Gemini Meteors over Snow Capped Mountains
Image Credit & Copyright: Tom+í+í Slovinsk+'
Explanation: Where are all of these meteors coming from? In terms of
direction on the sky, the pointed answer is the constellation of
Gemini. That is why the major meteor shower in December is known as the
Geminids -- because shower meteors all appear to come from a radiant
toward Gemini. Three dimensionally, however, sand-sized debris expelled
from the unusual asteroid 3200 Phaethon follows a well-defined orbit
about our Sun, and the part of the orbit that approaches Earth is
superposed in front of the constellation of Gemini.
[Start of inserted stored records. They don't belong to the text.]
# LJP005 MDAMB231 24H-TWS-119-10

Organism: Homo sapiens
Source: Enrichr library LINCS L1000 Chem Pert
Set type: genes differentially expressed after treatment with a drug or compound
Resource: https://clue.io/

Up-regulated or higher (15):
BMP4 CIAO3 CXCL10 CXCL9 DDIT4 HTRA1 LOC728855 PRG2 RGCC SERPINA3 SERPINE2 SLC6A8 SOX4 TRIM2 XIST

Down-regulated or lower (22):
C2CD5, CDC42, CLDN3, CLU, CRIM1, DDX3Y, DPYSL2, DUSP5, EIF1AY, FOSL1, GNG11, IGFBP4, KDM5D, LY6D, MARCKS, PDLIM5, SERPINE1, SMAD3, TFPI2, TM4SF1, TNFAIP2, TRAM2
practolol
Homo sapiens, DSigDB

Evidence: expression signature from Connectivity Map microarrays

Up in HL60 cells (1):
LINC00273

Down in PC3 cells (11):
- CNOT8 (CCR4-NOT transcription complex subunit 8)
- PRP4K (pre-mRNA processing factor kinase PRP4K)
- TRMT2B (tRNA methyltransferase 2B)
- PSEN1 (presenilin 1)
- ADAT1 (adenosine deaminase tRNA specific 1)
- ATP6V1A (ATPase H+ transporting V1 subunit A)
- FZD8 (frizzled class receptor 8)
- MET (MET proto-oncogene, receptor tyrosine kinase)
- WDR1 (WD repeat domain 1)
- CTBP1 (C-terminal binding protein 1)
- MRPS12 (mitochondrial ribosomal protein S12)
# LJP009 HT29 24H-SB-203580-1.11

Organism: Homo sapiens
Source: Enrichr library LINCS L1000 Chem Pert
Set type: genes differentially expressed after treatment with a drug or compound
Resource: https://clue.io/

Up-regulated or higher (42):
ABAT, ACKR3, AGR2, ALDH3A1, ASS1, CH25H, CHGB, CREB1, CXCL8, F13A1, FAM107A, G0S2, GALNT12, GALNT7, GATM, GOLM1, GSTM3, HHEX, IFI44L, IGKC, KRT18, LTF, MAP7, MAPT, MFAP5,
MXRA5, MYO6, NCAM1, NEAT1, NHERF1, NPEPL1, NQO1, PCLAF, QPCT, RAB2A, RGS1, RHOBTB3, TM9SF3, TSPAN13, TUBB2A, WNT5A, ZNF318

Down-regulated or lower (41):
TIMM17B LDB2 ENC1 MS4A1 CST6 APOD NVL GNLY FN1 SLC1A1 SYT1 SLC6A8 ADIRF TMX4 PTGDS CNN3 STAP1 KMO OSBPL10 ZNF395 IPO13 APOE CYP4B1 PLA2G7 CD8A
ORC1 FLRT2 FABP4 MTSS1 RGCC XIST TIMP1 MAOB IRAG2 AQP3 DNMT3A PAPSS2 BTG1 VDAC1 CD40 DNAJB6
Cell-essential genes in TOV-21G
Homo sapiens, BioGRID ORCS

KO of hit genes results in decreased growth of the ovarian clear cell carcinoma TOV-21G cell line

Cells: TOV-21G (Ovarian Cancer Cell Line)
Setup: Timecourse, 21 Days
Phenotype: cell proliferation
Library: Toronto Knockout version 3 (TKOv3) (CRISPRn, knockout, Cas9)
Format: Pool, negative selection
Genes scored: 18051
Analysis: MAGeCK-MLE
Hit criterion: Score.1 (Beta Score) <= -0.6 AND Score.2 (p-Value) <= 0.05
Study: Kawabata A (2022), PMID 35723366

Hits (1401):
SLC16A5, MROH2B, PPM1M, NKRF, ZNF595, RPL34, RPL31, RPL30, CDC45, RAN, PMVK, MRPL53, H2AC20, RPL7, RPS18, CR1L, RPL27, RPS27, CYC1, NOC3L, NGDN, TAS2R30, NDUFB10, SNRPE, BUB3,
SDE2, COX20, GTF2A1L, RPL13, PSMC3, ATP6V1A, CCDC86, DHX15, NOP58, TBCA, TRIM28, DDX46, RPL10A, CLDN6, POLR3H, TIMM22, PSMC6, FXN, PSMD4, HIGD2A, WDR44, GPX4, MED30, TRMT2A, RPL13A,
NDUFAF3, DOLK, PSMG3, ACTL6A, MRPS11, BRD2, SDHB, COA3, TRADD, MX1, MPHOSPH10, ZNF622, FLII, MMACHC, ZFP36L1, SRSF1, H2BC18, NXF1, MARS2, VPS25, YRDC, MRPS7, RBBP6, MICOS13, ADCK2,
GLE1, FTSJ3, YBEY, PCBP1, SLC25A1, CHORDC1, DAD1, NDUFB6, RRP9, TICRR, PPM1G, PTPN23, SLC2A6, PSMA4, LAS1L, MED9, SF3B3, INO80B, EGLN1, PTBP1, QRSL1, PATZ1, GPN1, TADA2B, WDR12,
NDUFB4, MOCS3, IQSEC3, MRPS26, HUS1, MRPS16, PSMA5, RANGAP1, PHF12, PSMB7, CENATAC, EIF1, IMP3, SH3BP1, EXOSC7, MRPL51, ANAPC13, ANLN, RPL12, RPL23, CDK9, TIPRL, ORC6, DNAJC9, PDCD2,
UTP3, MED7, GTF3C5, POLE3, SMG7, CDCA8, TMED10, ZRSR2, CHMP5, RHOBTB2, RPL11, CCNT1, H2AX, INCENP, COQ2, TIMMDC1, COQ8B, TLCD1, CENPN, OTUD5, NDUFS2, C19orf25, HAPSTR1, MRPL21, PAIP1,
MRPS14, PRPF8, PGBD2, NDUFA13, DDX51, LETM2, NME6, PRPF38B, CHAF1B, PPIL4, CCT2, POLD2, ZBTB11, NUDT21, LSM6, JTB, RBM42, NAA50, GAL3ST1, TBCB, TGIF1, FARS2, GCHFR, UBE2A, MED11,
ZNF207, ELP5, DCTN5, POLR2D, SNRPA1, HOXA11, NELFB, LIAS, EDNRA, HAUS3, ZDHHC7, MTRR, PKMYT1, PRDM7, NKTR, NUCLEOLIN, TSR1, EXOSC8, UQCC2, SYVN1, BORA, LETM1, ZKSCAN2, RNASEH2C, MCTP1,
PCBD2, RPS9, EIF3B, PPP4C, METTL1, RRM1, SUZ12, COPS6, HNRNPK, NDUFC1, NCKAP1, CDK4, HYOU1, NUS1, RRP7A, NKAP, ZNF574, PLAC8L1, ACTR3, RPL5, C6orf136, SLC2A10, MRPS30, MIS18A, LRR1,
LRCH4, ATP5ME, SUPT16H, RAD50, TUFM, PSMD8, CUL2, FOSL2, ENO1, SNUPN, ATP2A2, XRN1, NOLC1, NTPCR, IFRD2, ANGPTL4, NAA20, PAFAH1B1, CPM, SKIC3, COA6, DBNL, CHUK, SMARCA5, SSU72,
MAP1S, SNRNP27, KIF5B, ATP6V1B2, DNTTIP2, BRK1, LONP1, DARS2, TM2D2, YKT6, PGK1, DIABLO, SBDS, DIS3, RAD51D, RFC2, CNOT12, KDM2A, UCK2, RAD1, PDCL, HMGCS1, THOC2, ZNHIT3, TXNL4A,
ZNF217, CAMK2G, CIAO3, TRERF1, COX5A, TP53INP2, TMC6, KMT5A, ZFAND6, SFRP5, ATP5F1B, ANAPC4, SS18L2, ACTR2, UTP6, PPP1R8, POLR1A, SETD2, EFCAB7, ADAT2, EIF3F, TIMELESS, PTAR1, MAD2L1BP, PRORP,
DOT1L, CPSF1, MRPL48, MARK2, STX18, USP34, IL17F, ZBTB48, PEX12, KANSL1, ELOA, ALG1, IRX2, WAC, TSLIG1, DEXI, ISG20L2, MRPL14, ELOB, DDIT4, FAM234A, RPL7A, EIPR1, MOS, HSPA9,
FAM162A, EEF1A1, NUF2, MOGS, TRAPPC4, ALDOA, ROMO1, RPLP0, TRAPPC11, RNASEK, TFIP11, SLC6A13, RAB5IF, TEAD1, CCT6A, CLEC3B, DBF4, HMX3, OXA1L, CBR4, PIGM, CYFIP1, OGDH, GLRX3, TRAIP,
AURKAIP1, KIN, ZC3H12D, RSRC2, CWC25, POLR1E, PIH1D1, GRB2, KHNYN, WDR33, NHP2, TACO1, MRPL13, PAF1, CYB561D2, RFWD3, MYT1, ARMC9, HOXA5, PNPT1, BRD1, CLASRP, LSM2, FRAT1, CERT1,
PPP1R2, RPS2, PEX39, YPEL5, EIF2B2, WDR77, LRRC41, CCNH, FCGR1A, PLEKHG4B, EIF5B, POLR1H, MCMBP, NUP43, PDSS1, VARS2, TXLNG, EIF3G, RPP21, NOL6, H4C3, TAF5L, SNRNP200, SEMA5B, USP9X,
ADPGK, RACK1, CLDN18, SCGB1C1, NDUFA6, ARL6IP5, SMC3, SDSL, SLC19A1, SUPV3L1, MAPK15, MTREX, LIPE, VMA21, SEC62, CHD1, GMPPB, RNMT, RAB3GAP2, PPWD1, KCNB2, PXMP2, ARFRP1, GOLGA1, PRDM2,
UTP20, RPL10, THYN1, BAG4, NSMF, RMND5A, EIF3A, ABHD13, RCL1, HAUS5, GPN2, NPAT, ANAPC5, FANCA, YTHDC1, URB1, IL1RN, SACM1L, AKIRIN2, ARHGEF17, GEMIN5, RNASEH2A, C2CD4D, KCNH3, NUP133,
RAPGEFL1, TMC8, ATRX, POLR1B, FASTKD4, MIS18BP1, RRP12, MRPL38, FBXO31, THOC3, TBC1D29P, RPL3, CNGA3, GP1BB, CAMK2D, USF2, CCDC144A, NIP7, KIF2C, HSPA5, CDK1, NSMCE3, RMI1, DDX20, GALE,
CEP57, WDTC1, AVEN, PSMA2, HTATIP2, APOBEC3C, MYL6, ZSCAN9, PGM3, CENPI, RTCB, ACR, RPE, C1QBP, ST7, TAF4B, IRS1, WDR1, FANCM, MRPL42, CEACAM1, POLR2H, ERI1, RNF139, RMP24,
STARD5, ZBTB44, PPOX, DRC11, CXXC1, IL2RB, CENPP, POLRMT, ZNF593, IER3, TBC1D8B, NAT10, GRM4, COX17, UQCC1, CACYBP, CCDC121, C22orf39, RSL1D1, CDIPT, ABCE1, BLOC1S2, LTB4R2, PTPA, MTHFD1,
URB2, VPS18, BPTF, CDC37, PARD6A, NELFA, FEN1, RINT1, GTF2E2, SDHA, NCAPH2, PSMG1, SEH1L, C1QTNF5, NAT8, ARL4C, PPP1R12A, DDX52, YJEFN3, FBXO17, DUT, NDUFV1-DT, RPL18A, TBC1D7, COX7A2,
ZNF211, LSM3, AVPR2, SMU1, CNPY2, MYG1, HSD17B1, DPM2, NARS1, NLE1, NDUFS3, RAD54L, PRMT2, SUDS3, CTDNEP1, HMOX1, UTP11, WNT5A, RAB11A, TIRAP, GABPB2, CDH13, GOT1, EXOSC5, PIK3C3,
MCM4, RNF103, SCAF4, SNW1, ALYREF, PYGL, NUDT7, UBA3, GPR62, DNAJB1, AATF, PSMB4, ZFAND1, RSKR, IST1, RFX7, PDPK1, CCDC25, FAU, GLTP, NPHP3, RNF8, HBZ, SF3A2, EIF3J,
SMC4, GTF3C6, PSMB2, OR4S2, POP5, DUSP11, NDUFAF8, MRPL24, BICDL2, SAP30BP, CCAR1, WDR43, BDH2, TACC3, COX8A, BNIP3, COPB2, COX4I1, PTPMT1, CEP250, TIMM10, RTL1, ACY3, PRRC1, MRPS23,
SLC29A2, CDKN2AIP, TMED2, SYNPO2, ALCAM, THNSL1, SLC25A3, SERPINH1, KANSL3, PRPF40A, RPF1, RRS1, ZBTB3, NUDC, DDX49, CLU, BCL2L13, FBL, NACC1, CS, GFPT1, MSH2, MTHFS, KARS1, CDC42,
MTIF2, TMEM53, FOXO1, CENPQ, LUC7L3, PNRC2, ETF1, MCM2, SNAPC4, SCYL2, HEATR1, ADCYAP1, POLR2L, KTI12, SEC16A, TRMT1, RNF145, C4orf46, HSDL1, TSFM, VMP1, CCR3, UAP1L1, MTG2, ANKMY1,
LRPPRC, RBCK1, NEMP1, DR1, RPS3, OSGEP, SGTA, PSMD12, OGG1, DENND2D, KIF20A, NPY5R, VPS29, POLG2, VTI1B, TMEM278, SRP14, RBM48, COMT, TAF7, ANKRD50, WWTR1, TFAP2A, MAK16, STRAP,
NPHS1, DDX24, POM121L2, EIF2B3, MRPL45, DLG5, JPT2, GABPA, NOP9, TOMM34, GNB1L, TYSND1, PIGS, SLC39A3, CDK7, TSG101, CFAP410, PTCD2, ERCC5, NOL3, CHERP, FOXA3, CDC27, CIP2A, SOD2,
RB1CC1, BAIAP2L2, ADSL, LRRC75A, H1-2, RPAP1, HAGHL, DIDO1, TLX1, SDAD1, RBX1, LTO1, ELP4, KPNB1, TEX56P, NXT1, ZNF76, RPL36, DMTF1, PVRIG, CUL3, RABAC1, WDR76, RBM11, ZC3H6,
ADRA1D, ZSWIM8, PPP2R3C, CDH16, MTRF1, LDB1, TAGLN, IFNAR1, UNC45A, CHCHD1, RALYL, LTN1, EPHA1, RABGGTB, RNGTT, HELB, CNP, RGS17, LSR, SLC39A7, PRPSAP1, TENT5B, CD55, DKKL1, MXRA7,
TK1, PET117, SEM1, MRPL39, ZPBP2, FSIP1, USE1, SLC10A6, KLHL42, RPA3+AC0-AS1, PAQR3, CPSF6, KAT8, KCNC1, MRPS6, DDX59, DNAJC6, DARS1, GRPEL1, POLE2, WASF2, CLYBL, CTU2, PIGL, GMFG,
YEATS2, NUDT5, SKIC8, XKR8, SKA3, CYP2E1, GOLGA5, UQCRH, RXYLT1, PELO, CMTM3, POLR3A, DLX3, CNTRL, MZT2B, WNT5B, HAUS8, BRCA1, PACC1, TMEM80, TRMT112, TGFBR3L, TPT1, UBL5, RUBCN,
MDM4, ODF2, RABEP2, ARID2, NDUFA11, HDAC7, UBTF, NUDT4, PTPDC1, C4orf50, POLD3, MRPL34, MORN1, UBA5, PWP2, MECR, HMGCR, OGT, METTL23, CATSPER4, CASC3, HSF2, ATXN1L, CCDC92, HSPA8,
INO80D, COX6B2, MRPL27, DDX3X, VHL, SRBD1, WDR7, C1QL4, AMBRA1, RPGRIP1, TRRAP, XAB2, H4C13, RNF31, GCSH, DIAPH3, PTP4A2, OGA, GLRX5, POU2F1, TSC1, TGFBR2, LIG4, CENPM, RGS1,
COX5B, NHERF2, PTP4A1, CDK12, SLC35A4, ANK1, ANKLE2, COQ3, IL3, RPL18, HNRNPA0, SPAG4, NIPSNAP2, DIPK1A, VARS1, PERP, ANTKMT, POT1, GABBR2, TAF6, E2F4, TUBG1, NAB2, HEMK1, ALKBH1,
IKBKG, GARIN1A, MTX1, SAP130, DHTKD1, UGDH, HS6ST1, BCL2L10, DNA2, PFDN6, GPS1, USP42, CATSPER1, SH3GLB2, PPP1R11, BCL2L12, MRPS24, PDS5A, SEC11C, ATRIP, FGL2, PDCD5, HINT3, TEAD3, ANKRD49,
RIOK3, SLC7A14, C3orf38, RSAD1, GATC, LZTS2, CDC20, FBXO25, DMPK, LRRC15, RTF1, CRIP3, ALS2CL, PITPNB, USP7, PTGES2, GSTO1, SBNO1, QRICH1, PROC, ANKLE1, CLCN3, NUP54, TENT5A, RAD54B,
PSMF1, ATP5PO, RPUSD2, GNL1, NSD2, ATP8B1, CRCP, ABHD1, RAP1GAP2, MED18, WDR82, TEN1, PPM1E, TEDC1, GBX1, PDCD11, ARL3, FSD1, MTX3, DCAF5, PNPLA4, PES1, MCM5, C12orf76, BCOR,
UVSSA, TRUB2, COP1, SKI, ACVRL1, CCDC88B, HNRNPR, SPACA3, OSBPL5, KIF18A, TGOLN2, FAF2, PUF60, ZNF335, CCNA2, SERPINB10, C6orf47, NUP160, MCM3AP, RHOT2, ARID4A, MYO19, EIF2B4, HADHA, WDR70,
PRDX2, KIF14, MYH6, TAF1D, PGRMC1, MRPL33, HSPA14, IL16, MTFR1L, SLC27A6, NCAPG, RPL38, OR13C4, JOSD1, EGFL8, SIGLEC10, PLA2G4E, COPS4, ELP1, NOA1, PGLS, TBC1D22B, TUBGCP3, QARS1, NOC4L,
ELP2, SGCG, PXN, NOL12, PPFIA3, VPS9D1, KNTC1, OSGEPL1, ATG4C, SLITRK5, ECD, TFPI, PGRMC2, PROM1, LSM12, RIC1, ABT1, CDK6, XTBD1, GTPBP10, AMN, FAXDC2, FASTKD1, GSPT1, PPP1R3B,
UQCRC2, MIDEAS, TLCD3B, EIF4E2, ZNF3, MTF1, KRTAP5+AC0-1, SKA2, VPS54, NMT1, NONO, XPOT, CHRDL2, COXFA4L2, TMEM230, NLN, HTRA4, TUBB6, NASP, RAB7A, SMC1A, CCT4, C10orf71, RPS13, PSMC5,
SH3GL1, MDGA2, SLC9D1, WDR46, TBC1D12, TOP3A, ZNFX1, NEK11, TCP1, PLA2G12A, ARMC3, CIMAP1B, DPM1, TNS2, CAPN10, SUPT7L, CNOT4, RAB26, APEX2, EIF5AL1, ZZEF1, TUBB, SPRED1, MON1A, ZC3H7A,
NAMPT, IGFBP1, VTI1A, TOR3A, TMPRSS11B, TPPP, FKBP3, CHN2, MED21, EBNA1BP2, SLC39A10, MEMO1, GINS1, H1-6, COX6B1, DHDDS, NACAD, DDX5, VTCN1, MED14, DERL2, DLD, ITGAV, NDUFAF1, LETMD1,
GTF3C1, OGFOD2, RUVBL2, IL17C, DNAH1, CALML5, TDP2, KCNJ9, SAE1, TPRG1L, CFAP418, RNASEH1, SCO2, GRIP1, DKC1, USPL1, STAM2, GIT1, RMI2, DRD1, KMT5B, STKLD1, PFDN2, RPRD1B, EIF1AX,
IL17A, GET1, CNPY4, EXOC1, ARL6IP6, SMARCB1, PSAT1, ZMYND15, RBBP5, NSUN4, CDH7, RRM2, TELO2, CARTPT, ZNF276, UBE2S, GEMIN8, CNOT3, TIMM13, GLI3, CARM1, MRPL15, DESI1, FGFBP3, ZFYVE28,
INTS2, DHPS, JUNB, IPO13, PSMB3, TAF8, NDC1, RBM27, NCALD, HM13, SDC4, CHAF1A, MAPK13, OR4K2, GLB1L3, KRTAP17+AC0-1, RPL27A, RNF4, SMAD1, UBE2G2, STEEP1, SLC2A8, STRADA, COA7, DDX21,
COX7C, RBM17, ZNF830, PCGF5, LRRC27, RACGAP1, CASD1, MIEF1, CCDC17, KMT2A, HIRA, DDRGK1, PEBP1, MORC2, EMC6, IP6K3, URM1, KDM6A, POMP, KIF11, USP47, AC016722.1, UFSP2, RAB11FIP4, OSBPL9,
BAIAP2L1, UBASH3B, ENOPH1, SIRT6, BBS5, TMEM35A, CAPRIN2, XPR1, EP300, PRKD2, CDV3, ECSIT, FBXL18, PANK3, NDUFA2, ANKRD9, TOE1, EEF1A2, CALHM6, TCN2, FANCD2, TSSC4, RND2, CD7, SLC75A1,
TSEN34, GINS2, SHKBP1, EPS15L1, ADM5, AMDHD2, FZD8, ARF5, CDC6, ABHD10, CHKB, OS9, HSPH1, BRMS1, CYGB, ARID5B, TTC14, SPAG5, SLC2A1, HOXC12, MS4A10, SAMD1, RABGGTA, ZNF629, OR4A47,
SEPSECS, MRPL50, CCDC88C, NDUFB2, PALM, SLC25A37, LAYN, SLC7A11, WHR1, ITGA9, IRF2BP1, HACL1, MRPL18, FGFR1OP2, KLHL29, ATP6V1F, RIN2, BZW1, CCDC12, SLC27A1, P2RX6, NR2C2AP, HARS2, ZBTB1, ZNF823,
VAT1, GARS1, C5orf47, TERF2, SON, SPARCL1, RAD51B, ZNHIT1, MRPL40, HAUS6, RABGAP1, COQ4, TCP10L, ITGB8, STING1, SIPA1L2, CALR3, GTPBP8, RNF40, SLC10A4, HENMT1, TMX2, CIMIP4, RTEL1, MBTD1,
TPSG1, SKP2, RFX8, ABCA3, C2orf66, PERM1, MRM1, MLX, ARPC2, ILF2, C22orf46P, GRIN3A, AIFM1, ELAC2, TMEM134, KALRN, MED12, OGFR, PKM, FNBP1, GPRC5B, APOLD1, GKN1, PSMA3, SLC12A2,
NUP93, CLIC2, YARS1, COPA, LGI1, EWSR1, MICALL1, ALKBH2, MFN2, TSC2, SLC39A9, RFT1, PRDX5, RTL5, PET100, RBM39, ZNF638, HGSNAT, CIAO2B, MSH5, THAP7, SPC24, ZNF34, RHBDF2, LIPT1,
H2AC8, SFR1, ADNP2, SMCHD1, ZSCAN25, OR1I1, LRP6, MAP3K1, AHRR, ARPC3, GPR55, TMEM240, SFSWAP, GNB1, CDC42BPA, PHC1, CPSF7, MPP3, RPLP2, GAMT, RELA, CCDC43, CD83, RBBP7, NOB1,
SPATA9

Therefore, when
Earth crosses this orbit, the radiant point of falling debris appears
in Gemini. Featured here is a composite of many images taken over the
past few days through dark skies from Slovakia and capturing the
snow-covered peaks of the Belianske Tatra mountains Numerous bright
meteor streaks from the Geminids meteor shower are visible. Orion is
visible above the horizon, while the bright star nearest the radiant is
Castor.
APOD Review: RJN's Night Sky Network Lecture
Tomorrow's picture: tree sprites
__________________________________________________________________
Authors & editors: Robert Nemiroff (MTU) & Jerry Bonnell (UMCP)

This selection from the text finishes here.